Work to be completed: Please print only the top portion of the entries below, ending with the line that contains "Formate + Tetrahydrofolate", exactly as written.

Data records:
  Formylmethanofuran <=> 5-Formyl-5,6,7,8-tetrahydromethanopterin. Formylmethanofuran + 5,6,7,8-Tetrahydromethanopterin <=> Methanofuran + 5-Formyl-5,6,7,8-tetrahydromethanopterin (R03390, EC 2.3.1.101). Catalysed by formylmethanofuran--tetrahydromethanopterin N-formyltransferase: M446_5774.
  5-Formyl-5,6,7,8-tetrahydromethanopterin <=> 5,10-Methenyltetrahydromethanopterin. 5,10-Methenyltetrahydromethanopterin + H2O <=> 5-Formyl-5,6,7,8-tetrahydromethanopterin + H+ (R03464, EC 3.5.4.27). Catalysed by methenyltetrahydromethanopterin cyclohydrolase: M446_5780.
  Acetate <=> Acetyl-CoA. ATP + Acetate + CoA <=> AMP + Diphosphate + Acetyl-CoA (R00235, EC 6.2.1.1). Catalysed by acetyl-CoA synthetase: M446_2199, M446_2952.
  Formate + Tetrahydrofolate <=> 10-Formyltetrahydrofolate. Tetrahydrofolate + Formate + ATP <=> ADP + Orthophosphate + 10-Formyltetrahydrofolate (R00943, EC 6.3.4.3). Catalysed by formate--tetrahydrofolate ligase: M446_3236.
  5,10-Methenyltetrahydrofolate <=> 5,10-Methylenetetrahydrofolate. 5,10-Methylenetetrahydrofolate + NADP+ <=> 5,10-Methenyltetrahydrofolate + NADPH (R01220, EC 1.5.1.5). Catalysed by methylenetetrahydrofolate/methylenetetrahydromethanopterin dehydrogenase (NADP+): M446_6554.
  5,10-Methylenetetrahydrofolate <=> 5-Methyltetrahydrofolate. 5-Methyltetrahydrofolate + NAD+ <=> 5,10-Methylenetetrahydrofolate + NADH + H+ (R07168, EC 1.5.1.54). Catalysed by methylenetetrahydrofolate reductase (NADH): M446_4365.
  (2R)-3-Sulfolactate <=> 3-Sulfopyruvate. (2R)-3-Sulfolactate + NAD+ <=> 3-Sulfopyruvate + NADH + H+ (R07136, EC 1.1.1.37). Catalysed by malate dehydrogenase: M446_2161.
  L-Aspartate <=> 4-Phospho-L-aspartate. ATP + L-Aspartate <=> ADP + 4-Phospho-L-aspartate (R00480, EC 2.7.2.4). Catalysed by aspartate kinase: M446_4746.
  4-Phospho-L-aspartate <=> L-Aspartate 4-semialdehyde. L-Aspartate 4-semialdehyde + Orthophosphate + NADP+ <=> 4-Phospho-L-aspartate + NADPH + H+ (R02291, EC 1.2.1.11). Catalysed by aspartate-semialdehyde dehydrogenase: M446_3185.
  2-Dehydro-3-deoxy-D-gluconate <=> 2-Dehydro-3-deoxy-6-phospho-D-gluconate. ATP + 2-Dehydro-3-deoxy-D-gluconate <=> ADP + 2-Dehydro-3-deoxy-6-phospho-D-gluconate (R01541, EC 2.7.1.45). Catalysed by 2-dehydro-3-deoxygluconokinase: M446_3070.
  3-Oxopropanoate <=> Acetyl-CoA. 3-Oxopropanoate + CoA + NAD+ <=> Acetyl-CoA + CO2 + NADH + H+ (R00705, EC 1.2.1.18, 1.2.1.27). Catalysed by malonate-semialdehyde dehydrogenase (acetylating) / methylmalonate-semialdehyde dehydrogenase: M446_1138, M446_2475.
  3-Oxopropanoate <=> Acetyl-CoA. 3-Oxopropanoate + CoA + NADP+ <=> Acetyl-CoA + CO2 + NADPH + H+ (R00706, EC 1.2.1.18). Catalysed by malonate-semialdehyde dehydrogenase (acetylating) / methylmalonate-semialdehyde dehydrogenase: M446_1138, M446_2475.
  Oxaloacetate <=> Phosphoenolpyruvate. ATP + Oxaloacetate <=> ADP + Phosphoenolpyruvate + CO2 (R00341, EC 4.1.1.49). Catalysed by phosphoenolpyruvate carboxykinase (ATP): M446_0223.
  Benzaldehyde <=> Benzoate. Benzaldehyde + NAD+ + H2O <=> Benzoate + NADH + H+ (R01419, EC 1.2.1.28). Catalysed by benzaldehyde dehydrogenase (NAD): M446_3479.
  Nitrate <=> Nitrite. Nitrate + Hydroquinone <=> Nitrite + Quinone + H2O (R09497, EC 1.7.5.1). Catalysed by nitrate reductase / nitrite oxidoreductase, alpha subunit: M446_5684; nitrate reductase / nitrite oxidoreductase, beta subunit: M446_5683; nitrate reductase gamma subunit: M446_5681.
  Methanol <=> Formaldehyde. Methanol + 2 Ferricytochrome cL <=> Formaldehyde + 2 Ferrocytochrome cL + 2 H+ (R01146, EC 1.1.2.10). Catalysed by lanthanide-dependent methanol dehydrogenase: M446_2082, M446_2994, M446_5752.
  Thiosulfate <=> Sulfate. Thiosulfate + 5 H2O + 8 Ferricytochrome c <=> 2 Sulfate + 8 Ferrocytochrome c + 10 H+ (R10151). Catalysed by L-cysteine S-thiosulfotransferase: M446_0143, putative diheme cytochrome c (M446_6959); L-cysteine S-thiosulfotransferase: M446_0146, M446_6956; S-sulfosulfanyl-L-cysteine sulfohydrolase: M446_0141; sulfane dehydrogenase subunit SoxC: M446_0148; sulfur-oxidizing protein SoxY: M446_0145, M446_5759, M446_6957; sulfur-oxidizing protein SoxZ: M446_0144, M446_6958; S-disulfanyl-L-cysteine oxidoreductase SoxD: M446_0147.
  Hydrogen sulfide <=> Sulfur. Hydrogen sulfide + 2 Ferricytochrome c <=> Sulfur + 2 Ferrocytochrome c + 2 H+ (R09499, EC 1.8.2.3). Catalysed by sulfide dehydrogenase [flavocytochrome c] flavoprotein chain: M446_3049; cytochrome subunit of sulfide dehydrogenase: M446_3048.
  (Z)-But-2-ene-1,2,3-tricarboxylate <=> (2S,3R)-3-Hydroxybutane-1,2,3-tricarboxylate. (2S,3R)-3-Hydroxybutane-1,2,3-tricarboxylate <=> (Z)-But-2-ene-1,2,3-tricarboxylate + H2O (R04425, EC 4.2.1.99). Catalysed by aconitate hydratase A / 2-methylisocitrate dehydratase: M446_3664.
  Nitrous oxide <=> Nitrogen. Nitrogen + 2 Ferricytochrome c + H2O <=> Nitrous oxide + 2 Ferrocytochrome c + 2 H+ (R02804, EC 1.7.2.4). Catalysed by nitrous-oxide reductase: M446_2861.
  Acetate <=> Acetyl-CoA. ATP + Acetate + CoA <=> ADP + Acetyl-CoA + Orthophosphate (R00229, EC 6.2.1.13). Catalysed by acetate---CoA ligase (ADP-forming): M446_3477.
  Acetaldehyde <=> Acetate. Acetaldehyde + NADP+ + H2O <=> Acetate + NADPH + H+ (R00711, EC 1.2.1.-). Catalysed by aldehyde dehydrogenase: M446_2779, M446_3615, M446_6813.
  Acetylene <=> Ethylene. Acetylene + Reduced ferredoxin + 2 H+ + ATP + H2O <=> Ethylene + Oxidized ferredoxin + ADP + Orthophosphate (R05496, EC 1.18.6.1). Catalysed by nitrogenase molybdenum-iron protein alpha chain: M446_3535; nitrogenase iron protein NifH: M446_3534; nitrogenase molybdenum-iron protein beta chain: M446_3536.
  Glycolate <=> Glyoxylate. Glycolate + NADP+ <=> Glyoxylate + NADPH + H+ (R00465, EC 1.1.1.79). Catalysed by glyoxylate/hydroxypyruvate reductase: M446_0667, M446_3560.
  Glycolate <=> Glyoxylate. Glycolate + Oxygen <=> Glyoxylate + Hydrogen peroxide (R00475, EC 1.1.3.15). Catalysed by glycolate dehydrogenase FAD-linked subunit: M446_3033; glycolate dehydrogenase FAD-binding subunit: M446_1765; glycolate dehydrogenase iron-sulfur subunit: M446_1761.
  Glycolate <=> Glyoxylate. Glycolate + Acceptor <=> Glyoxylate + Reduced acceptor (R00476, EC 1.1.99.14). Catalysed by glycolate dehydrogenase FAD-linked subunit: M446_3033; glycolate dehydrogenase FAD-binding subunit: M446_1765; glycolate dehydrogenase iron-sulfur subunit: M446_1761.
  Glycolate <=> Glyoxylate. Glycolate + NAD+ <=> Glyoxylate + NADH + H+ (R00717, EC 1.1.1.26, 1.1.1.29). Catalysed by glyoxylate reductase: M446_2232; glycerate dehydrogenase: M446_6553.
  Fumarate + Acetoacetate <=> 4-Fumarylacetoacetate. Acetoacetate + Fumarate <=> 4-Fumarylacetoacetate + H2O (R01364, EC 3.7.1.2). Catalysed by fumarylacetoacetase: M446_2533; fumarylacetoacetate (FAA) hydrolase: M446_2715.
  (S)-Malate <=> Glyoxylate. (S)-Malate + CoA <=> Acetyl-CoA + H2O + Glyoxylate (R00472, EC 2.3.3.9). Catalysed by malate synthase: M446_3652.
  Pyruvate <=> Phosphoenolpyruvate. ATP + Pyruvate <=> ADP + Phosphoenolpyruvate (R00200, EC 2.7.1.40). Catalysed by pyruvate kinase: M446_5207, M446_6176, M446_6782.
  Pyruvate <=> Acetyl-CoA. Pyruvate + CoA + NAD+ <=> Acetyl-CoA + CO2 + NADH + H+ (R00209, EC 1.2.1.104). Catalysed by pyruvate dehydrogenase E1 component subunit alpha: M446_5896; pyruvate dehydrogenase E1 component subunit beta: M446_5897; pyruvate dehydrogenase E1 component: M446_1239, M446_5261, M446_6301; dihydrolipoyl dehydrogenase: M446_1241, M446_2168, M446_5901, M446_6299; pyruvate dehydrogenase E2 component (dihydrolipoyllysine-residue acetyltransferase): M446_1240, M446_5262, M446_5900, M446_6300.
  Pyruvate + Succinate semialdehyde <=> 2,4-Dihydroxyhept-2-enedioate. Succinate semialdehyde + Pyruvate <=> 2,4-Dihydroxyhept-2-enedioate (R01647, EC 4.1.2.52). Catalysed by 4-hydroxy-2-oxoheptanedioate aldolase: M446_4880, M446_6205.
  Succinate semialdehyde <=> Succinate. Succinate semialdehyde + NAD+ + H2O <=> Succinate + NADH + H+ (R00713, EC 1.2.1.16). Catalysed by succinate-semialdehyde dehydrogenase / glutarate-semialdehyde dehydrogenase: M446_0786, M446_1176, M446_3846.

Task answer:
  Formylmethanofuran <=> 5-Formyl-5,6,7,8-tetrahydromethanopterin. Formylmethanofuran + 5,6,7,8-Tetrahydromethanopterin <=> Methanofuran + 5-Formyl-5,6,7,8-tetrahydromethanopterin (R03390, EC 2.3.1.101). Catalysed by formylmethanofuran--tetrahydromethanopterin N-formyltransferase: M446_5774.
  5-Formyl-5,6,7,8-tetrahydromethanopterin <=> 5,10-Methenyltetrahydromethanopterin. 5,10-Methenyltetrahydromethanopterin + H2O <=> 5-Formyl-5,6,7,8-tetrahydromethanopterin + H+ (R03464, EC 3.5.4.27). Catalysed by methenyltetrahydromethanopterin cyclohydrolase: M446_5780.
  Acetate <=> Acetyl-CoA. ATP + Acetate + CoA <=> AMP + Diphosphate + Acetyl-CoA (R00235, EC 6.2.1.1). Catalysed by acetyl-CoA synthetase: M446_2199, M446_2952.
  Formate + Tetrahydrofolate <=> 10-Formyltetrahydrofolate. Tetrahydrofolate + Formate + ATP <=> ADP + Orthophosphate + 10-Formyltetrahydrofolate (R00943, EC 6.3.4.3). Catalysed by formate--tetrahydrofolate ligase: M446_3236.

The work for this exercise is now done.